**Task:** If a line in the data below holds the word "lipoprotein", copy it.

Items from a dataset:
###
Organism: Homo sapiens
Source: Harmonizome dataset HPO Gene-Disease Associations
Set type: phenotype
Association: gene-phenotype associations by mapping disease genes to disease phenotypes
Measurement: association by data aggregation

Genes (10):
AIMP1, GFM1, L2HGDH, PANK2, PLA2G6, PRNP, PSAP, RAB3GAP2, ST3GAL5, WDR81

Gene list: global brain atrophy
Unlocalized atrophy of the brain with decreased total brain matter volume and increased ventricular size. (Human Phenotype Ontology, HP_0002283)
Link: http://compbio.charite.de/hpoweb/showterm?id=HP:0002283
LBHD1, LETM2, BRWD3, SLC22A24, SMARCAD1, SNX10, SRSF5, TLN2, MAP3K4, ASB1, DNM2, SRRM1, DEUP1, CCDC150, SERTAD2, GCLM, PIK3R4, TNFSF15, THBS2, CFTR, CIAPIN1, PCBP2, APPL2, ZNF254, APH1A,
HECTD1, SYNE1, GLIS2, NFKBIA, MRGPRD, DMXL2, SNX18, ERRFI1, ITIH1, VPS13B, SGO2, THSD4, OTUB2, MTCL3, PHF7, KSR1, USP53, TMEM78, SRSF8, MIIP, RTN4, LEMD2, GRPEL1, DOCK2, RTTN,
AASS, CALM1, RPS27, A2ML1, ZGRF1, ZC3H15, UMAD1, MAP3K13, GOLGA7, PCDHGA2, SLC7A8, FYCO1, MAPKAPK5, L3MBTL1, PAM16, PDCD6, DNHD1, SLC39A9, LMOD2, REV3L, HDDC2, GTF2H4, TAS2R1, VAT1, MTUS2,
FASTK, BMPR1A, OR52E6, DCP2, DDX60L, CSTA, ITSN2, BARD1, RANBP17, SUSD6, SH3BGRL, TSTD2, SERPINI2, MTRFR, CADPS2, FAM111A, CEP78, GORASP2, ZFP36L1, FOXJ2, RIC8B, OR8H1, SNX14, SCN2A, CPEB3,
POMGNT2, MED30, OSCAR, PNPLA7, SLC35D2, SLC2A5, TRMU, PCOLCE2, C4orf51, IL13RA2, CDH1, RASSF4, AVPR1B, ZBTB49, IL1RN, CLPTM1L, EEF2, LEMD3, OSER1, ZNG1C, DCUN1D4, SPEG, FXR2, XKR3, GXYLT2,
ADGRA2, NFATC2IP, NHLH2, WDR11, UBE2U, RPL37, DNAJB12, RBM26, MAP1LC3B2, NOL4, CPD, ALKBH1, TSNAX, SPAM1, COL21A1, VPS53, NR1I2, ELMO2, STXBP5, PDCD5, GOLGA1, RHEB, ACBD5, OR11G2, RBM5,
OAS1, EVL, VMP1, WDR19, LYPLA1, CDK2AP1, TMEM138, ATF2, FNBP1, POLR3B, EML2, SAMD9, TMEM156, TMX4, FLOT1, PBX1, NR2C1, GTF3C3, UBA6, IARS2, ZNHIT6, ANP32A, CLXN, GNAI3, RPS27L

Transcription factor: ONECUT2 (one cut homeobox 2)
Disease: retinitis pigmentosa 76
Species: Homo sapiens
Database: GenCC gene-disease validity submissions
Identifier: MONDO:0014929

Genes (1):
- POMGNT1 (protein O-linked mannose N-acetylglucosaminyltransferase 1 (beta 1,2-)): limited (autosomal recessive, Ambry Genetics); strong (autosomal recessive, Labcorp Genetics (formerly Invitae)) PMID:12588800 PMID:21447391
###
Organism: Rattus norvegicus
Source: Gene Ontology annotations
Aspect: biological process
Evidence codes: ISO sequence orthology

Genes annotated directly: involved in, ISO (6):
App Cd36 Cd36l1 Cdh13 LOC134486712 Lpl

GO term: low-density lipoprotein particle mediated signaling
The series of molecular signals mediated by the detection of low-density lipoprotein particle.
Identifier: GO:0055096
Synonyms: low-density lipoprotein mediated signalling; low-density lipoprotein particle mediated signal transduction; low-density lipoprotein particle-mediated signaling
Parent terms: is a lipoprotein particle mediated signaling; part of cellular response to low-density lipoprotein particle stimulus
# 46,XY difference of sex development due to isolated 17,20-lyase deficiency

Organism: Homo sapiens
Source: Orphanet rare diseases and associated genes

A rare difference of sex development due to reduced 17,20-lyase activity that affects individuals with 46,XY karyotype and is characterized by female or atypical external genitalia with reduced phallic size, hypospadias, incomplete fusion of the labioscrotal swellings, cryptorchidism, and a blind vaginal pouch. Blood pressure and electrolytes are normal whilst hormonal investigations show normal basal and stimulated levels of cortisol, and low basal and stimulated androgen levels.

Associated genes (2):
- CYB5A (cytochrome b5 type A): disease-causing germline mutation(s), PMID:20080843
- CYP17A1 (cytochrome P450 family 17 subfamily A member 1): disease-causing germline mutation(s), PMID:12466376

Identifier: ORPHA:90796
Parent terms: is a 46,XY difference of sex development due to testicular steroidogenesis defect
###
**The answer:**
GO term: low-density lipoprotein particle mediated signaling
The series of molecular signals mediated by the detection of low-density lipoprotein particle.
Synonyms: low-density lipoprotein mediated signalling; low-density lipoprotein particle mediated signal transduction; low-density lipoprotein particle-mediated signaling
Parent terms: is a lipoprotein particle mediated signaling; part of cellular response to low-density lipoprotein particle stimulus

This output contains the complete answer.